RECORDS FOR THE EXERCISE ▸
○ ○ ○ ○ ○ ○ ○

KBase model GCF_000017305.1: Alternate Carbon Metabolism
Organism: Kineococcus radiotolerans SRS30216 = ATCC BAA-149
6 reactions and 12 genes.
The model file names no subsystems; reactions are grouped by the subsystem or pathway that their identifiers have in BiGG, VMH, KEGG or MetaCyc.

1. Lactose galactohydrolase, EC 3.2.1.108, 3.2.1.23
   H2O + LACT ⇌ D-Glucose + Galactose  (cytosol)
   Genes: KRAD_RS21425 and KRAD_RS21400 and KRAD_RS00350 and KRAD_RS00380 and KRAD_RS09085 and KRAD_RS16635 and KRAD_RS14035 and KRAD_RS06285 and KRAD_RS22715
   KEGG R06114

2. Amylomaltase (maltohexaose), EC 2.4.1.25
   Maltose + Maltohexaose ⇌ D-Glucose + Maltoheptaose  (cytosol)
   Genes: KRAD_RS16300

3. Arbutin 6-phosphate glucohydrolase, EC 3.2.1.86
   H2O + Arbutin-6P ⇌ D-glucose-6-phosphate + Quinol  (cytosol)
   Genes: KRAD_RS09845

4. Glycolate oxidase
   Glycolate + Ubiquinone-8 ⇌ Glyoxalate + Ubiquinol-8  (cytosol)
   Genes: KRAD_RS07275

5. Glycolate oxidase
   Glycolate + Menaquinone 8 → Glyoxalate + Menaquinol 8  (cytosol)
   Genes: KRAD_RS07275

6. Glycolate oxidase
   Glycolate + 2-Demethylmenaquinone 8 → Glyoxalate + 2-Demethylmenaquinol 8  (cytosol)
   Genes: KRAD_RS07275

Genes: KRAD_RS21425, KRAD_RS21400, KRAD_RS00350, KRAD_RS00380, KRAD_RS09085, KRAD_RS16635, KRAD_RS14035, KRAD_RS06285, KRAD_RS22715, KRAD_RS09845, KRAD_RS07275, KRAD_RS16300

○ ○ ○ ○ ○ ○ ○

From the line with "KEGG R06114" to the final line of the entries above, return every line exactly as written.

EXERCISE RESULT ▸
   KEGG R06114

2. Amylomaltase (maltohexaose), EC 2.4.1.25
   Maltose + Maltohexaose ⇌ D-Glucose + Maltoheptaose  (cytosol)
   Genes: KRAD_RS16300

3. Arbutin 6-phosphate glucohydrolase, EC 3.2.1.86
   H2O + Arbutin-6P ⇌ D-glucose-6-phosphate + Quinol  (cytosol)
   Genes: KRAD_RS09845

4. Glycolate oxidase
   Glycolate + Ubiquinone-8 ⇌ Glyoxalate + Ubiquinol-8  (cytosol)
   Genes: KRAD_RS07275

5. Glycolate oxidase
   Glycolate + Menaquinone 8 → Glyoxalate + Menaquinol 8  (cytosol)
   Genes: KRAD_RS07275

6. Glycolate oxidase
   Glycolate + 2-Demethylmenaquinone 8 → Glyoxalate + 2-Demethylmenaquinol 8  (cytosol)
   Genes: KRAD_RS07275

Genes: KRAD_RS21425, KRAD_RS21400, KRAD_RS00350, KRAD_RS00380, KRAD_RS09085, KRAD_RS16635, KRAD_RS14035, KRAD_RS06285, KRAD_RS22715, KRAD_RS09845, KRAD_RS07275, KRAD_RS16300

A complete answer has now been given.